### WHAT IS BEING ASKED:
Look through the listing below and write out exactly the lines from the line with "2. 4-Phospho-L-aspartate <=>" to the line with "3. L-Aspartate 4-semialdehyde", both included, and no others.

### MATERIAL FOR THE TASK:
----------------------------------------
Reaction sequence 25
1. L-Glutamine <=> Carbamoyl phosphate. 2 ATP + L-Glutamine + HCO3- + H2O <=> 2 ADP + Orthophosphate + L-Glutamate + Carbamoyl phosphate (R00575, EC 6.3.5.5). Catalysed by carbamoyl-phosphate synthase large subunit: carB (VC0395_A1967); carbamoyl-phosphate synthase small subunit: carA (VC0395_A1968).
2. Carbamoyl phosphate <=> N-Carbamoyl-L-aspartate. Carbamoyl phosphate + L-Aspartate <=> Orthophosphate + N-Carbamoyl-L-aspartate (R01397, EC 2.1.3.2). Catalysed by aspartate carbamoyltransferase catalytic subunit: pyrB (VC0395_A2092); aspartate carbamoyltransferase regulatory subunit: pyrI (VC0395_A2093).
3. N-Carbamoyl-L-aspartate <=> (S)-Dihydroorotate. (S)-Dihydroorotate + H2O <=> N-Carbamoyl-L-aspartate (R01993, EC 3.5.2.3). Catalysed by dihydroorotase: pyrC (VC0395_0313).
4. (S)-Dihydroorotate <=> Orotate. (S)-Dihydroorotate + Quinone <=> Orotate + Hydroquinone (R01868, EC 1.3.5.2). Catalysed by dihydroorotate dehydrogenase: pyrD (VC0395_A1098).
5. Orotate + 5-Phospho-alpha-D-ribose 1-diphosphate <=> Orotidine 5'-phosphate. Orotidine 5'-phosphate + Diphosphate <=> Orotate + 5-Phospho-alpha-D-ribose 1-diphosphate (R01870, EC 2.4.2.10). Catalysed by orotate phosphoribosyltransferase: pyrE (VC0395_A2590).
6. Orotidine 5'-phosphate <=> UMP. Orotidine 5'-phosphate <=> UMP + CO2 (R00965, EC 4.1.1.23). Catalysed by orotidine-5'-phosphate decarboxylase: pyrF (VC0395_A1501).

Reaction sequence 26
1. Acetyl-CoA + Oxaloacetate <=> Citrate. Reaction R00351 (gltA, prpC), as in step 1 of reaction sequence 5.
2. Citrate <=> cis-Aconitate. Reaction R01325 (acnB), as in step 2 of reaction sequence 5.
3. cis-Aconitate <=> Isocitrate. Reaction R01900 (acnB), as in step 2 of reaction sequence 5.
4. Isocitrate <=> Glyoxylate. Isocitrate <=> Succinate + Glyoxylate (R00479, EC 4.1.3.1). Catalysed by isocitrate/methylisocitrate lyase: aceA.
5. Acetyl-CoA + Glyoxylate <=> (S)-Malate. (S)-Malate + CoA <=> Acetyl-CoA + H2O + Glyoxylate (R00472, EC 2.3.3.9). Catalysed by malate synthase: aceB (VC0395_A0266).
6. (S)-Malate <=> Oxaloacetate. Reaction R00342 (mdh), as in step 10 of reaction sequence 5.

Reaction sequence 27
1. L-Glutamate <=> N-Acetyl-L-glutamate. Acetyl-CoA + L-Glutamate <=> CoA + N-Acetyl-L-glutamate (R00259, EC 2.3.1.1). Catalysed by amino-acid N-acetyltransferase: argA (VC0395_A1901); N-acetylglutamate synthase: VC0395_0802.
2. N-Acetyl-L-glutamate <=> N-Acetyl-L-glutamate 5-phosphate. ATP + N-Acetyl-L-glutamate <=> ADP + N-Acetyl-L-glutamate 5-phosphate (R02649, EC 2.7.2.8). Catalysed by acetylglutamate kinase: argB (VC0395_A2219).
3. N-Acetyl-L-glutamate 5-phosphate <=> N-Acetyl-L-glutamate 5-semialdehyde. N-Acetyl-L-glutamate 5-semialdehyde + Orthophosphate + NADP+ <=> N-Acetyl-L-glutamate 5-phosphate + NADPH + H+ (R03443, EC 1.2.1.38). Catalysed by N-acetyl-gamma-glutamyl-phosphate reductase: argC (VC0395_A2220).
4. N-Acetyl-L-glutamate 5-semialdehyde <=> N-Acetylornithine. N-Acetylornithine + 2-Oxoglutarate <=> N-Acetyl-L-glutamate 5-semialdehyde + L-Glutamate (R02283, EC 2.6.1.11). Catalysed by acetylornithine/N-succinyldiaminopimelate aminotransferase: argD.
5. N-Acetylornithine <=> L-Ornithine. N-Acetylornithine + H2O <=> Acetate + L-Ornithine (R00669, EC 3.5.1.16). Catalysed by acetylornithine deacetylase: argE (VC0395_A2221).

Reaction sequence 28
1. IMP <=> Xanthosine 5'-phosphate. IMP + NAD+ + H2O <=> Xanthosine 5'-phosphate + NADH + H+ (R01130, EC 1.1.1.205). Catalysed by IMP dehydrogenase: guaB (VC0395_A0296).
2. Xanthosine 5'-phosphate <=> GMP. ATP + Xanthosine 5'-phosphate + Ammonia <=> AMP + Diphosphate + GMP (R01230, EC 6.3.5.2). Catalysed by GMP synthase (glutamine-hydrolysing): guaA (VC0395_A0297). Alternatively: ATP + Xanthosine 5'-phosphate + L-Glutamine + H2O <=> AMP + Diphosphate + GMP + L-Glutamate (R01231, EC 6.3.5.2). Catalysed by GMP synthase (glutamine-hydrolysing): guaA.
3. GMP <=> GDP. ATP + GMP <=> ADP + GDP (R00332, EC 2.7.4.8). Catalysed by guanylate kinase: gmk (VC0395_A2280).
4. GDP <=> GTP. ATP + GDP <=> ADP + GTP (R00330, EC 2.7.4.6). Catalysed by nucleoside-diphosphate kinase: ndk.

Reaction sequence 29
1. UMP <=> UDP. ATP + UMP <=> ADP + UDP (R00158, EC 2.7.4.22). Catalysed by uridylate kinase: pyrH (VC0395_A1849).
2. UDP <=> UTP. ATP + UDP <=> ADP + UTP (R00156, EC 2.7.4.6). Catalysed by nucleoside-diphosphate kinase: ndk.
3. UTP <=> CTP. ATP + UTP + Ammonia <=> ADP + Orthophosphate + CTP (R00571, EC 6.3.4.2). Catalysed by CTP synthase: pyrG (VC0395_A2026). Alternatively: ATP + UTP + L-Glutamine + H2O <=> ADP + Orthophosphate + CTP + L-Glutamate (R00573, EC 6.3.4.2). Catalysed by CTP synthase: pyrG.
4. CTP <=> CDP. ATP + CDP <=> ADP + CTP (R00570, EC 2.7.4.6). Catalysed by nucleoside-diphosphate kinase: ndk.

Reaction sequence 30
1. L-Aspartate <=> 4-Phospho-L-aspartate. Reaction R00480 (VC0395_0412, VC0395_A0074, lysC, thrA, metL), as in step 1 of reaction sequence 10.
2. 4-Phospho-L-aspartate <=> L-Aspartate 4-semialdehyde. Reaction R02291 (asd, VC0395_A1691), as in step 2 of reaction sequence 10.
3. L-Aspartate 4-semialdehyde <=> L-2,4-Diaminobutanoate. L-Glutamate + L-Aspartate 4-semialdehyde <=> 2-Oxoglutarate + L-2,4-Diaminobutanoate (R06977, EC 2.6.1.76). Catalysed by diaminobutyrate-2-oxoglutarate transaminase: ectB (VC0395_0410), VC0395_A1232.
4. L-2,4-Diaminobutanoate <=> N(gamma)-Acetyldiaminobutyrate. L-2,4-Diaminobutanoate + Acetyl-CoA <=> N(gamma)-Acetyldiaminobutyrate + CoA (R06978, EC 2.3.1.178). Catalysed by L-2,4-diaminobutyric acid acetyltransferase: ectA (VC0395_0409).
5. N(gamma)-Acetyldiaminobutyrate <=> Ectoine. N(gamma)-Acetyldiaminobutyrate <=> H2O + Ectoine (R06979, EC 4.2.1.108). Catalysed by L-ectoine synthase: ectC (VC0395_0411).

Reaction sequence 31
1. Sedoheptulose 7-phosphate <=> D-glycero-beta-D-manno-Heptose 7-phosphate (R05645, EC 5.3.1.28). Catalysed by D-sedoheptulose 7-phosphate isomerase: lpcA (VC0395_A1822).
2. D-glycero-beta-D-manno-Heptose 7-phosphate <=> D-glycero-beta-D-manno-Heptose 1,7-bisphosphate. ATP + D-glycero-beta-D-manno-Heptose 7-phosphate <=> ADP + D-glycero-beta-D-manno-Heptose 1,7-bisphosphate (R05646, EC 2.7.1.167). Catalysed by D-beta-D-heptose 7-phosphate kinase / D-beta-D-heptose 1-phosphate adenosyltransferase: VC0395_A2014.
3. D-glycero-beta-D-manno-Heptose 1,7-bisphosphate <=> D-glycero-beta-D-manno-Heptose 1-phosphate. D-glycero-beta-D-manno-Heptose 1,7-bisphosphate + H2O <=> D-glycero-beta-D-manno-Heptose 1-phosphate + Orthophosphate (R05647, EC 3.1.3.82). Catalysed by D-glycero-D-manno-heptose 1,7-bisphosphate phosphatase: VC0395_A0430.
4. D-glycero-beta-D-manno-Heptose 1-phosphate <=> ADP-D-glycero-beta-D-manno-heptose. ATP + D-glycero-beta-D-manno-Heptose 1-phosphate <=> Diphosphate + ADP-D-glycero-beta-D-manno-heptose (R05644, EC 2.7.7.70). Catalysed by D-beta-D-heptose 7-phosphate kinase / D-beta-D-heptose 1-phosphate adenosyltransferase: VC0395_A2014.
5. ADP-D-glycero-beta-D-manno-heptose <=> ADP-L-glycero-beta-D-manno-heptose (R05176, EC 5.1.3.20). Catalysed by ADP-L-glycero-D-manno-heptose 6-epimerase: rfaD (VC0395_A2620).

Reaction sequence 32
1. L-Tyrosine <=> 3-(4-Hydroxyphenyl)pyruvate. L-Tyrosine + 2-Oxoglutarate <=> 3-(4-Hydroxyphenyl)pyruvate + L-Glutamate (R00734, EC 2.6.1.1, 2.6.1.57, 2.6.1.9). Catalysed by aspartate aminotransferase: VC0395_0447; histidinol-phosphate aminotransferase: hisC; aromatic-amino-acid transaminase: aspC (VC0395_A0911).
2. 3-(4-Hydroxyphenyl)pyruvate <=> Homogentisate. 3-(4-Hydroxyphenyl)pyruvate + Oxygen <=> Homogentisate + CO2 (R02521, EC 1.13.11.27). Catalysed by 4-hydroxyphenylpyruvate dioxygenase: hppD (VC0395_A0960).
3. Homogentisate <=> 4-Maleylacetoacetate. Homogentisate + Oxygen <=> 4-Maleylacetoacetate (R02519, EC 1.13.11.5). Catalysed by homogentisate 1,2-dioxygenase: VC0395_A0961.
4. 4-Maleylacetoacetate <=> 4-Fumarylacetoacetate (R03181, EC 5.2.1.2). Catalysed by maleylacetoacetate isomerase: maiA (VC0395_A0964).
5. 4-Fumarylacetoacetate <=> Acetoacetate + Fumarate. Acetoacetate + Fumarate <=> 4-Fumarylacetoacetate + H2O (R01364, EC 3.7.1.2). Catalysed by fumarylacetoacetate (FAA) hydrolase: VC0395_A0962.

Reaction sequence 33
1. L-Aspartate <=> Iminoaspartate. L-Aspartate + Oxygen <=> Iminoaspartate + Hydrogen peroxide (R00481, EC 1.4.3.16). Catalysed by L-aspartate oxidase: nadB (VC0395_A2046).
2. Iminoaspartate <=> Quinolinate. Quinolinate + 2 H2O + Orthophosphate <=> Iminoaspartate + Glycerone phosphate (R04292, EC 2.5.1.72). Catalysed by quinolinate synthase: nadA (VC0395_A1426).
3. Quinolinate <=> Nicotinate D-ribonucleotide. Nicotinate D-ribonucleotide + Diphosphate + CO2 <=> Quinolinate + 5-Phospho-alpha-D-ribose 1-diphosphate (R03348, EC 2.4.2.19). Catalysed by nicotinate-nucleotide pyrophosphorylase (carboxylating): nadC (VC0395_A1998).
4. Nicotinate D-ribonucleotide <=> Deamino-NAD+. ATP + Nicotinate D-ribonucleotide <=> Diphosphate + Deamino-NAD+ (R03005, EC 2.7.7.18). Catalysed by nicotinate-nucleotide adenylyltransferase: VC0395_1020.
5. Deamino-NAD+ <=> NAD+. ATP + Deamino-NAD+ + Ammonia <=> AMP + Diphosphate + NAD+ (R00189, EC 6.3.1.5). Catalysed by NAD+ synthase: nadE (VC0395_1021).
----------------------------------------
### TASK RESPONSE:
2. 4-Phospho-L-aspartate <=> L-Aspartate 4-semialdehyde. Reaction R02291 (asd, VC0395_A1691), as in step 2 of reaction sequence 10.
3. L-Aspartate 4-semialdehyde <=> L-2,4-Diaminobutanoate. L-Glutamate + L-Aspartate 4-semialdehyde <=> 2-Oxoglutarate + L-2,4-Diaminobutanoate (R06977, EC 2.6.1.76). Catalysed by diaminobutyrate-2-oxoglutarate transaminase: ectB (VC0395_0410), VC0395_A1232.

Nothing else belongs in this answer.